Material provided -
AGORA2 Cutibacterium acnes HL002PA3: Citric acid cycle
Organism: Cutibacterium acnes HL002PA3
21 reactions and 24 genes.

- Citrate <-> cis-Aconitate + H2O in the cytosol. aconitase (half-reaction A, Citrate hydro-lyase) (EC 4.2.1.3), encoded by (WP_002517957.1 or HMPREF9615_RS02865) and unknown gene.
- cis-Aconitate + H2O <-> Isocitrate in the cytosol. aconitase (half-reaction B, Isocitrate hydro-lyase) (EC 4.2.1.3), encoded by unknown gene and (WP_002517957.1 or HMPREF9615_RS02865).
- Isocitrate + NADP+ -> 2-Oxoglutarate + CO2 + NADPH in the cytosol. Isocitrate Dehydrogenase (NADP) (EC 1.1.1.42), encoded by 765117.3.686_10.peg or 765117.3.686_10.peg.
- CO2 + Reduced ferredoxin + Succinyl-CoA <-> 2-Oxoglutarate + CoA + Oxidized ferredoxin + H+ in the cytosol. 2-oxoglutarate synthase (rev) (EC 1.2.7.3), encoded by 765117.3.310_15.peg.
- 2-Oxoglutarate + H+ + Thiamine diphosphate -> 3-Carboxy-1-hydroxypropyl-ThPP + CO2 in the cytosol. 2-oxoglutarate dehydrogenase (EC 1.2.4.2), encoded by 765117.3.1589_11.peg.
- 3-Carboxy-1-hydroxypropyl-ThPP + lipoamide <-> S-Succinyldihydrolipoamide + Thiamine diphosphate in the cytosol. 3-Carboxy-1-hydroxypropyl-ThPP:lipoamide (EC 1.2.4.2), encoded by 765117.3.1589_11.peg.
- Citrate + CoA + H+ <-> Acetyl-CoA + H2O + Oxaloacetate in the cytosol. Oxaloacetate synthase, reversible (EC 2.3.3.1, 2.3.3.3, 4.1.3.7), encoded by 765117.3.521.peg or 765117.3.772.peg.
- L-malate + NAD+ <-> H+ + NADH + Oxaloacetate in the cytosol. Malate Dehydrogenase (EC 1.1.1.299, 1.1.1.37), encoded by 765117.3.682_38.peg.
- ITP(3-) + Oxaloacetate -> CO2 + IDP(3-) + Phosphoenolpyruvate in the cytosol. ITP oxaloacetate carboxy lyase adding ITP phosphoenolpyruvate forming, irreversible, encoded by HMPREF9615_RS03510.
- ATP + Oxaloacetate <-> ADP + CO2 + Phosphoenolpyruvate in the cytosol. phosphoenolpyruvate carboxykinase (EC 4.1.1.49), no gene assigned.
- FADH2 + Ubiquinone-8 <-> FAD + Ubiquinol-8 in the cytosol. succinate dehyrdogenase (EC 1.3.99.1), encoded by (HMPREF9615_RS02325 or HMPREF9615_RS08710) and (HMPREF9615_RS02320 or HMPREF9615_RS08715).
- Fumarate + Menaquinol 8 -> Menaquinone 8 + Succinate in the cytosol. fumarate reductase (EC 1.3.99.1), encoded by 765117.3.1909_23.peg or 765117.3.1910_22.peg or 765117.3.507_23.peg.
- Menaquinone 8 + Succinate -> Fumarate + Menaquinol 8 in the cytosol. succinate dehydrogenase (irreversible) (menaquinone8), encoded by 765117.3.1911_30.peg or 765117.3.505_30.peg.
- 2-Demethylmenaquinol 8 + Fumarate -> 2-Demethylmenaquinone 8 + Succinate in the cytosol. fumarate reductase (EC 1.3.99.1), encoded by 765117.3.1909_23.peg or 765117.3.1910_22.peg or 765117.3.507_23.peg.
- FAD + Succinate -> FADH2 + Fumarate in the cytosol. succinate dehydrogenase, no gene assigned.
- Fumarate + Ubiquinol-8 -> Ubiquinone-8 + Succinate in the cytosol. fumarate reductase (EC 1.3.99.1), no gene assigned.
- Ubiquinone-8 + Succinate -> Fumarate + Ubiquinol-8 in the cytosol. succinate dehydrogenase (irreversible) (EC 1.3.5.2), encoded by 765117.3.1911_30.peg or 765117.3.505_30.peg.
- Fumarate + H2O <-> L-malate in the cytosol. Fumarase (EC 4.2.1.2), encoded by 765117.3.792_36.peg or 765117.3.958_36.peg.
- L-malate + NAD+ -> CO2 + NADH + Pyruvate in the cytosol. malic enzyme (NAD) (EC 1.1.1.38), encoded by HMPREF9615_RS05640 or HMPREF9615_RS02025.
- ATP + CoA + Succinate <-> ADP + phosphate + Succinyl-CoA in the cytosol. succinyl-CoA synthetase (ADP-forming) (EC 6.2.1.5), encoded by 765117.3.667_21.peg or 765117.3.668_20.peg.
- dihydrolipoamide + Succinyl-CoA -> S-Succinyldihydrolipoamide + CoA in the cytosol. succinyl-CoA:enzyme N6-(dihydrolipoyl)lysine S-succinyltransferase, irreversible, encoded by 765117.3.1589_11.peg.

Task brief -
Copy each line of the preceding material that contains "unknown".

Answer for this exercise -
- Citrate <-> cis-Aconitate + H2O in the cytosol. aconitase (half-reaction A, Citrate hydro-lyase) (EC 4.2.1.3), encoded by (WP_002517957.1 or HMPREF9615_RS02865) and unknown gene.
- cis-Aconitate + H2O <-> Isocitrate in the cytosol. aconitase (half-reaction B, Isocitrate hydro-lyase) (EC 4.2.1.3), encoded by unknown gene and (WP_002517957.1 or HMPREF9615_RS02865).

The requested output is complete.